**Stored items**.

━━━━━━━━━━━━━━━━━━━━

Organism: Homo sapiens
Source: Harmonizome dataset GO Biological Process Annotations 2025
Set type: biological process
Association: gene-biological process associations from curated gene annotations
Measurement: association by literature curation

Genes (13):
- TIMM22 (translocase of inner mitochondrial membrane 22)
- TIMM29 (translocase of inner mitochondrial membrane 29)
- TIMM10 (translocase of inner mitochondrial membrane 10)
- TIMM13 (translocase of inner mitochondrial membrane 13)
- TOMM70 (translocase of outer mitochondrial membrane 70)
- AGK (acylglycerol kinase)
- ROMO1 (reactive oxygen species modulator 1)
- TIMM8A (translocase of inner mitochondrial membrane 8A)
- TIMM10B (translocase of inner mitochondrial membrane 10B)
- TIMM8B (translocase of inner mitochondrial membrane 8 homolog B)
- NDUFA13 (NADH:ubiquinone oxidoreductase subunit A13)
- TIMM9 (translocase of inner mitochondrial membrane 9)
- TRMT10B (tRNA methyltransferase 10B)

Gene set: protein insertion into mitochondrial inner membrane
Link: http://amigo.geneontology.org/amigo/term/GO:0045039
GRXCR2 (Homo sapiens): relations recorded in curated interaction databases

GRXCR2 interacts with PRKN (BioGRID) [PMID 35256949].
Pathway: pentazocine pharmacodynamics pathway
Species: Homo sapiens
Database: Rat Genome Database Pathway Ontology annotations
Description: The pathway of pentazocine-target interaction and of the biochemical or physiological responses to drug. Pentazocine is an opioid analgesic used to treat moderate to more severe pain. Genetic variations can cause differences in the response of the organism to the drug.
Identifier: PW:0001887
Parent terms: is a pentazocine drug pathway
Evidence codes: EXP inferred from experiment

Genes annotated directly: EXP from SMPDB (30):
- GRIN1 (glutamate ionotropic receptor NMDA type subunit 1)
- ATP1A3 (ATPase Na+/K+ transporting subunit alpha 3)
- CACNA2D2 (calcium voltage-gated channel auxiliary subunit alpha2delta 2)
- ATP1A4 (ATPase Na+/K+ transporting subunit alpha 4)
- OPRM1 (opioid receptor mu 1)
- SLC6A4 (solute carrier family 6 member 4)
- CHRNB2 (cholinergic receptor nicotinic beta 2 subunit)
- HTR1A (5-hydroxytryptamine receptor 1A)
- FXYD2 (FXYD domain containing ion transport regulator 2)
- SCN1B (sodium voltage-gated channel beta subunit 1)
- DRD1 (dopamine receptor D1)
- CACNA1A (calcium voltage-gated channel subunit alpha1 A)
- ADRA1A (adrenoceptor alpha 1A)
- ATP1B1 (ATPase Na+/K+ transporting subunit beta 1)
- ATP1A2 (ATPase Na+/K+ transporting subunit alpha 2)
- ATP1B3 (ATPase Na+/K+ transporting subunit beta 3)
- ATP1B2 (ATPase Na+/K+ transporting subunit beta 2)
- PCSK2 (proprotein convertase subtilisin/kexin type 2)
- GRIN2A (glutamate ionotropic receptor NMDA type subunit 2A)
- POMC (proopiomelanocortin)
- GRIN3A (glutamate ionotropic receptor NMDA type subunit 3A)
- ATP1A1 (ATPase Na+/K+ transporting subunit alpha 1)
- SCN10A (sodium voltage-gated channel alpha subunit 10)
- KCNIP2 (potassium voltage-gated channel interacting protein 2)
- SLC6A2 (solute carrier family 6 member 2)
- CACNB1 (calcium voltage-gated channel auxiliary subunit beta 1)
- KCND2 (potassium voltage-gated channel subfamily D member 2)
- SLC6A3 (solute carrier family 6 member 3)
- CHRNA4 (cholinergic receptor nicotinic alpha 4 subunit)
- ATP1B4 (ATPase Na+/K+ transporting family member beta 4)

━━━━━━━━━━━━━━━━━━━━

**About this task**. Return every line of the entries above that the string "interaction" appears in.

**Your response**.
GRXCR2 (Homo sapiens): relations recorded in curated interaction databases
Description: The pathway of pentazocine-target interaction and of the biochemical or physiological responses to drug. Pentazocine is an opioid analgesic used to treat moderate to more severe pain. Genetic variations can cause differences in the response of the organism to the drug.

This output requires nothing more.